### Assignment
Output exactly the lines that run from the top of the entries to the line holding "- D-Alanine =>", including both of those lines.

### Dataset extract
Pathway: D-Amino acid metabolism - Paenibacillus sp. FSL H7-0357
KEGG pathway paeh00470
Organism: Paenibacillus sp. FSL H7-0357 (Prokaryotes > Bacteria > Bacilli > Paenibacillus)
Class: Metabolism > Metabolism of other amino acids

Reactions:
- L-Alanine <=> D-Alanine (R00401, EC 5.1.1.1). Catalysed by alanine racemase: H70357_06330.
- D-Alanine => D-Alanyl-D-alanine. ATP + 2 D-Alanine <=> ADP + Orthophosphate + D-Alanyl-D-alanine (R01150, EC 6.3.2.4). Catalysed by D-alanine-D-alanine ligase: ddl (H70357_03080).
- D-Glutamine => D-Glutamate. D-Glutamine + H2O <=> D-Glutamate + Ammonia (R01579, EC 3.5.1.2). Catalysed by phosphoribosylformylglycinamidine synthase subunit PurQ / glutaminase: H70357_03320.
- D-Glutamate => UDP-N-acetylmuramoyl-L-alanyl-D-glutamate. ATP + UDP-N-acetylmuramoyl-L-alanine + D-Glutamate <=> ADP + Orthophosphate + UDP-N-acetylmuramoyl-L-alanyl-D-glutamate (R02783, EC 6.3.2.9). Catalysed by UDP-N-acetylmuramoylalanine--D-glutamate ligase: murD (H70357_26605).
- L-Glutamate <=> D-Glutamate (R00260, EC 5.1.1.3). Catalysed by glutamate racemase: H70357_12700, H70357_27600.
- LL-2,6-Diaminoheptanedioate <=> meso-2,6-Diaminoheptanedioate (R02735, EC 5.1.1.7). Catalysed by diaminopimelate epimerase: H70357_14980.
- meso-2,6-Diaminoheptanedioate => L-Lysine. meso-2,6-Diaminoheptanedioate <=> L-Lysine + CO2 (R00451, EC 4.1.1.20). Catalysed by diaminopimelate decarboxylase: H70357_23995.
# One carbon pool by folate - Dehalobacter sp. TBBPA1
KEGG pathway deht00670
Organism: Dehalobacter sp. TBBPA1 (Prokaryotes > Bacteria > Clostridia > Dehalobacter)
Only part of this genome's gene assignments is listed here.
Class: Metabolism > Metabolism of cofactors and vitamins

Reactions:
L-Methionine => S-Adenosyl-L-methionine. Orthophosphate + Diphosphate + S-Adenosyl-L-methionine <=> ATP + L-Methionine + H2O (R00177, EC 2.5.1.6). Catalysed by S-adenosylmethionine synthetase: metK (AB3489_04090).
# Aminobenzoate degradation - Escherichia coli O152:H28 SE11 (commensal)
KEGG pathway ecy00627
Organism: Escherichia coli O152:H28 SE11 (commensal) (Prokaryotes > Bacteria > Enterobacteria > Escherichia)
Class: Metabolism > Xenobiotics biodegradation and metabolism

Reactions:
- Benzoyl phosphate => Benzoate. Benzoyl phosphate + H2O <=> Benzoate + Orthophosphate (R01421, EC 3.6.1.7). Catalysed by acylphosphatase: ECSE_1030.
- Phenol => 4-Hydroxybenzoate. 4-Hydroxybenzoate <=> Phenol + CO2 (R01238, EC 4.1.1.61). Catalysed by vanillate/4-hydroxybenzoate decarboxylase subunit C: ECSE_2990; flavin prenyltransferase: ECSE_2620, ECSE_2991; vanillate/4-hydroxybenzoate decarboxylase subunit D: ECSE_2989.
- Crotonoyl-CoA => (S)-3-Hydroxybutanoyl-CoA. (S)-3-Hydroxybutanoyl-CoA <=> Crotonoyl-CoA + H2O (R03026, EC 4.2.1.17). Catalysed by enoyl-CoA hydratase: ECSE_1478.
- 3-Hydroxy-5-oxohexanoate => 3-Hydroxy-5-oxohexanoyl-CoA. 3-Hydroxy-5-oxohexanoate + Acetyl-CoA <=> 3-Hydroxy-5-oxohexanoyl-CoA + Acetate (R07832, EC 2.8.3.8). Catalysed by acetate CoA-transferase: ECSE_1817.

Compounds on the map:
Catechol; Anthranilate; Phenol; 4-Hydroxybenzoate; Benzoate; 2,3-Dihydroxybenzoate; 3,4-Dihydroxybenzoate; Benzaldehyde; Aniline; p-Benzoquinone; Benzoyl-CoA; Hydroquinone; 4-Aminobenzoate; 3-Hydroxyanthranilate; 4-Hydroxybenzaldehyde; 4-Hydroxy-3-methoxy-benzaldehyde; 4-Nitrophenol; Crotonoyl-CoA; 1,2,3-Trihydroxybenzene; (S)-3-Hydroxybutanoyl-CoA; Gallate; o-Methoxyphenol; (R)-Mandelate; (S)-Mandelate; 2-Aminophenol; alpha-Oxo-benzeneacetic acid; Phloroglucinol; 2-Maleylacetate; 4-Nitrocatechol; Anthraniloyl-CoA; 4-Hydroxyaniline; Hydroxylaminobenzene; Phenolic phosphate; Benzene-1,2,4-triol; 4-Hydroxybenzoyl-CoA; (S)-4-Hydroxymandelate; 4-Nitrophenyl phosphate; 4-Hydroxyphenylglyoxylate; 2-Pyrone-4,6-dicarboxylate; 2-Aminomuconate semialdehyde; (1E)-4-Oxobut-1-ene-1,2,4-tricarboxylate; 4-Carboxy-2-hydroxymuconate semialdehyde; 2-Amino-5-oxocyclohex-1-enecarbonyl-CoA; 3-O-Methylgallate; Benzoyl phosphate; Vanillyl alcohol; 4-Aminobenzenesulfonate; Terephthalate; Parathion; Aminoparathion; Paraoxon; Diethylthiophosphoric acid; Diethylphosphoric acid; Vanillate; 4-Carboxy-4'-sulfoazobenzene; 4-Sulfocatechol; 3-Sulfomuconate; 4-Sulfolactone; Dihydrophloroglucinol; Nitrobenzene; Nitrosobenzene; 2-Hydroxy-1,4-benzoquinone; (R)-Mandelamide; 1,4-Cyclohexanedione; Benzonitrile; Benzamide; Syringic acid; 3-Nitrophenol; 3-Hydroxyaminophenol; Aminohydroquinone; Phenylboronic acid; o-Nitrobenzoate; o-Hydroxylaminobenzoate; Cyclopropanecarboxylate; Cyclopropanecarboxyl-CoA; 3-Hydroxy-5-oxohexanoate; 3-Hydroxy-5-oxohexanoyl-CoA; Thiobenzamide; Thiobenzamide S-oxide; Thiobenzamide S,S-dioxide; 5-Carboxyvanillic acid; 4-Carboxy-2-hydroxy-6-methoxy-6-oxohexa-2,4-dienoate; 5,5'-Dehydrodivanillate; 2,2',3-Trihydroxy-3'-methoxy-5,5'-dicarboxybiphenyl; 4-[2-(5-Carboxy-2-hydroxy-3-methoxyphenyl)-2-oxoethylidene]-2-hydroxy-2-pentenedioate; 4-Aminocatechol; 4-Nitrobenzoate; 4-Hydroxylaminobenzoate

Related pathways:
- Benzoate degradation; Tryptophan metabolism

### Response
Pathway: D-Amino acid metabolism - Paenibacillus sp. FSL H7-0357
KEGG pathway paeh00470
Organism: Paenibacillus sp. FSL H7-0357 (Prokaryotes > Bacteria > Bacilli > Paenibacillus)
Class: Metabolism > Metabolism of other amino acids

Reactions:
- L-Alanine <=> D-Alanine (R00401, EC 5.1.1.1). Catalysed by alanine racemase: H70357_06330.
- D-Alanine => D-Alanyl-D-alanine. ATP + 2 D-Alanine <=> ADP + Orthophosphate + D-Alanyl-D-alanine (R01150, EC 6.3.2.4). Catalysed by D-alanine-D-alanine ligase: ddl (H70357_03080).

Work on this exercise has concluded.